▸ TASK DIRECTIONS
Begin at the line containing "- ATP5MK (ATP synthase membrane subunit k)" in the data below and go on through the line containing "Link: http://amigo.geneontology.org/amigo/term/GO:0005753", repeating each line exactly; include both ends and no other line.

▸ TASK DATA
**********

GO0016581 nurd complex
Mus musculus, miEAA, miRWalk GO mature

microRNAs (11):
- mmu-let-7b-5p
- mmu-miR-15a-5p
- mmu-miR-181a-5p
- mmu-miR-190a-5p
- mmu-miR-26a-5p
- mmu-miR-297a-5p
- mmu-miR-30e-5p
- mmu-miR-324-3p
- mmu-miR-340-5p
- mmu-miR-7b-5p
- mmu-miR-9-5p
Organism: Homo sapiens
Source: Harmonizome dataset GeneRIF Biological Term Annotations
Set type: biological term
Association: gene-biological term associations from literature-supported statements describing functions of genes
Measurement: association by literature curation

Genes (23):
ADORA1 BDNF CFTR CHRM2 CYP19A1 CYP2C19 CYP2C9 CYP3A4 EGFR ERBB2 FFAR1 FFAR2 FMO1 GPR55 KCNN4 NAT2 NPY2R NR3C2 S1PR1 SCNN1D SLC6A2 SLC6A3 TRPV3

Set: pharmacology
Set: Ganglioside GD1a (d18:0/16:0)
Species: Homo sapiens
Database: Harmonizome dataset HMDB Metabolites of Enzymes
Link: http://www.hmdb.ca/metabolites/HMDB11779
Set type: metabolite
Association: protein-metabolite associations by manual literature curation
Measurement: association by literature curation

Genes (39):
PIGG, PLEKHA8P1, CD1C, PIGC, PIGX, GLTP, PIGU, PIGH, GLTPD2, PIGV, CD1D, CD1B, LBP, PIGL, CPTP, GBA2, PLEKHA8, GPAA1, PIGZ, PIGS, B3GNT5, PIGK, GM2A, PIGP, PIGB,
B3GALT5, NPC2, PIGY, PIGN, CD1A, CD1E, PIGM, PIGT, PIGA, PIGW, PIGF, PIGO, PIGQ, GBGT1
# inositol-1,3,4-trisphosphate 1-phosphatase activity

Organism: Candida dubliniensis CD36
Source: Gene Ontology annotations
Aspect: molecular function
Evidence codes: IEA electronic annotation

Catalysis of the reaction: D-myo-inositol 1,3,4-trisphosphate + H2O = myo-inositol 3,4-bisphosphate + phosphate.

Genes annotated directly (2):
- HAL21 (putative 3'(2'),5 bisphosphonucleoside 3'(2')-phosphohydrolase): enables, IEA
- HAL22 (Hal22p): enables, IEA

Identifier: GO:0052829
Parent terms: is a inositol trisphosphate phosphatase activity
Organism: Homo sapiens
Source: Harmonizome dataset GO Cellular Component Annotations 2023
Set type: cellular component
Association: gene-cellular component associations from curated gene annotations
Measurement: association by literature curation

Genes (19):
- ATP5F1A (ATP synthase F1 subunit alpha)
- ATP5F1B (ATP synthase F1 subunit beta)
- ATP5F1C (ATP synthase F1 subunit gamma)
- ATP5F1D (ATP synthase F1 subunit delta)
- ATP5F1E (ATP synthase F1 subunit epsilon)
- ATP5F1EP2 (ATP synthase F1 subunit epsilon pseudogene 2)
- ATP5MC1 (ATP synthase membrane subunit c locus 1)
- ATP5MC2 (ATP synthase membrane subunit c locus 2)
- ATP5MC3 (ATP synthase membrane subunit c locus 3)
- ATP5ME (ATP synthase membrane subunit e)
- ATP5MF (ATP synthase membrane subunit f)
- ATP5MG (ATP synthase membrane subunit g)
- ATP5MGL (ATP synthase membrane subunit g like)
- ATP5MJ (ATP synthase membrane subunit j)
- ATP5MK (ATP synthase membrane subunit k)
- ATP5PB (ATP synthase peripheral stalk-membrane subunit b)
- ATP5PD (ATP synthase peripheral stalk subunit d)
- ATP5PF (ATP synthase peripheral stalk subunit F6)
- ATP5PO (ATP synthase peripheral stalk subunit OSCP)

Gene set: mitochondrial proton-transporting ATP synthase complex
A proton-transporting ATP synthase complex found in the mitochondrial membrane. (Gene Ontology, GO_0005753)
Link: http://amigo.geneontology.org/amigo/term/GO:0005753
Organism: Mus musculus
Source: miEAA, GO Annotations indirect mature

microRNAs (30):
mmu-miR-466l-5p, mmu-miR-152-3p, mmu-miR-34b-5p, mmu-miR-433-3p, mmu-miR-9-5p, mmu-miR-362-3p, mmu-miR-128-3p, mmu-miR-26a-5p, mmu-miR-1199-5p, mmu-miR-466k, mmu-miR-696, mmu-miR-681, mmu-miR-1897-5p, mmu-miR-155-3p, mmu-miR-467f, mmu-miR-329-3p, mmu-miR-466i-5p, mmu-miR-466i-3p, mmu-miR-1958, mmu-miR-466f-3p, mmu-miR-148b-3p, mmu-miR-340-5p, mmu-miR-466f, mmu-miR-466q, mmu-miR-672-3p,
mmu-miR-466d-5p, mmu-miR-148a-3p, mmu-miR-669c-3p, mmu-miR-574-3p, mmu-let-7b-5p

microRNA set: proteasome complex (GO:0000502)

**********

▸ ANSWER
- ATP5MK (ATP synthase membrane subunit k)
- ATP5PB (ATP synthase peripheral stalk-membrane subunit b)
- ATP5PD (ATP synthase peripheral stalk subunit d)
- ATP5PF (ATP synthase peripheral stalk subunit F6)
- ATP5PO (ATP synthase peripheral stalk subunit OSCP)

Gene set: mitochondrial proton-transporting ATP synthase complex
A proton-transporting ATP synthase complex found in the mitochondrial membrane. (Gene Ontology, GO_0005753)
Link: http://amigo.geneontology.org/amigo/term/GO:0005753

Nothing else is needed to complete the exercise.